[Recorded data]
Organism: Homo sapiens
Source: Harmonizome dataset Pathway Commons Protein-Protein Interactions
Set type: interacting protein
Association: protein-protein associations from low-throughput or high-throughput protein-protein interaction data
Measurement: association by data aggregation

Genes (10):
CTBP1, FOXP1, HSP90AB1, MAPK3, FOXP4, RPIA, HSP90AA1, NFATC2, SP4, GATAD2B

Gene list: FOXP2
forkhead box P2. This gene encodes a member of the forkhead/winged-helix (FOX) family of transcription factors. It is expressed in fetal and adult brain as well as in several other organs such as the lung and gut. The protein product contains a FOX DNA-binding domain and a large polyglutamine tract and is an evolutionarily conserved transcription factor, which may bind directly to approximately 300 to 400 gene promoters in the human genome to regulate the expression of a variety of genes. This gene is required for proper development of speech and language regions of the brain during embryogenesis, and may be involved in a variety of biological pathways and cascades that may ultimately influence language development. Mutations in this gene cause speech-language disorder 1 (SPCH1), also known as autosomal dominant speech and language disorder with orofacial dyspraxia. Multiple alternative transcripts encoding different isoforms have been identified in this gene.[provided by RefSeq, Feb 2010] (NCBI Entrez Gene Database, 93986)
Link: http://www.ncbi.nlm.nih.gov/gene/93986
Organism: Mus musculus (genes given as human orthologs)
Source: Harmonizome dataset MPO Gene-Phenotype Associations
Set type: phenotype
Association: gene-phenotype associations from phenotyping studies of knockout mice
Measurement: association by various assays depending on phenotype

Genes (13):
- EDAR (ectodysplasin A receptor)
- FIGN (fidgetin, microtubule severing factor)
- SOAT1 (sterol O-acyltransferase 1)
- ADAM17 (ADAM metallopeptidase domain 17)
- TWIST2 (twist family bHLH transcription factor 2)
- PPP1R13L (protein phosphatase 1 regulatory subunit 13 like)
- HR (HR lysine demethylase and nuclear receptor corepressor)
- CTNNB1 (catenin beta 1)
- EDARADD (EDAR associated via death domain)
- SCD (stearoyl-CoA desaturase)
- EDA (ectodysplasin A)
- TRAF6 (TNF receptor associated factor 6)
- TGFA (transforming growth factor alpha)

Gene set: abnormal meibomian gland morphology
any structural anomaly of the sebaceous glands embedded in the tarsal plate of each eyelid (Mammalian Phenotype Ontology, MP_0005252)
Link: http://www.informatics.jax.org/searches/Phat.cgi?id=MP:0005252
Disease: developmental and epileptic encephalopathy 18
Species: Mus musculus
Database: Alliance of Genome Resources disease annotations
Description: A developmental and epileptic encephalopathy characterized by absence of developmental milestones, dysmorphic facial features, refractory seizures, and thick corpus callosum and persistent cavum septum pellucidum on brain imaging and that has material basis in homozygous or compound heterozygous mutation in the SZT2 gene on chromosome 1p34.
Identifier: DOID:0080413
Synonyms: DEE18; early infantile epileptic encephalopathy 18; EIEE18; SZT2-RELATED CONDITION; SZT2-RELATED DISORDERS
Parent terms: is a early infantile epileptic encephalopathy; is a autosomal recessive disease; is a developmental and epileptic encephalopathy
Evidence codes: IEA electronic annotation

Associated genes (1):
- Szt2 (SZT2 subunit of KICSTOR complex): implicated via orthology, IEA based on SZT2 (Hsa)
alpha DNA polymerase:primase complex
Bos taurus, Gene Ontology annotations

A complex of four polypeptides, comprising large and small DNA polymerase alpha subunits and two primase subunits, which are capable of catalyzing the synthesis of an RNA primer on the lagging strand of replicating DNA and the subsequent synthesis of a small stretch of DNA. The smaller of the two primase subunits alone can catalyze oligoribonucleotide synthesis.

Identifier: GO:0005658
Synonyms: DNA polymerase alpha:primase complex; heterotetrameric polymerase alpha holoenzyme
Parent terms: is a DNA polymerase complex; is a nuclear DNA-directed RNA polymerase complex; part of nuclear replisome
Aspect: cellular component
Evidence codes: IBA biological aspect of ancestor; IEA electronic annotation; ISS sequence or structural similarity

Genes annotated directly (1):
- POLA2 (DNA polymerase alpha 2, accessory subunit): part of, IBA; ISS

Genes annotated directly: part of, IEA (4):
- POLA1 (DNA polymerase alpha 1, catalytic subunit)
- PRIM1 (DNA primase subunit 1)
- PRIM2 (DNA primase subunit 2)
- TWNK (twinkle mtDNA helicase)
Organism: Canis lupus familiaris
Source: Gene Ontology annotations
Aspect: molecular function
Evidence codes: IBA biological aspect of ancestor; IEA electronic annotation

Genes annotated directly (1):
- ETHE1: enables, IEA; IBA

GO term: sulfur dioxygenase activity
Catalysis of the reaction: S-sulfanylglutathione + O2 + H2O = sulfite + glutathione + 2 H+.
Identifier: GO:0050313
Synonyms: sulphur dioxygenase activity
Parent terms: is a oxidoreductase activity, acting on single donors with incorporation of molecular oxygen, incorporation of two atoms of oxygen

**Exercise instructions**
Tally the lines in the records that hold the word "Identifier", and state only the resulting number.

**Answer**
3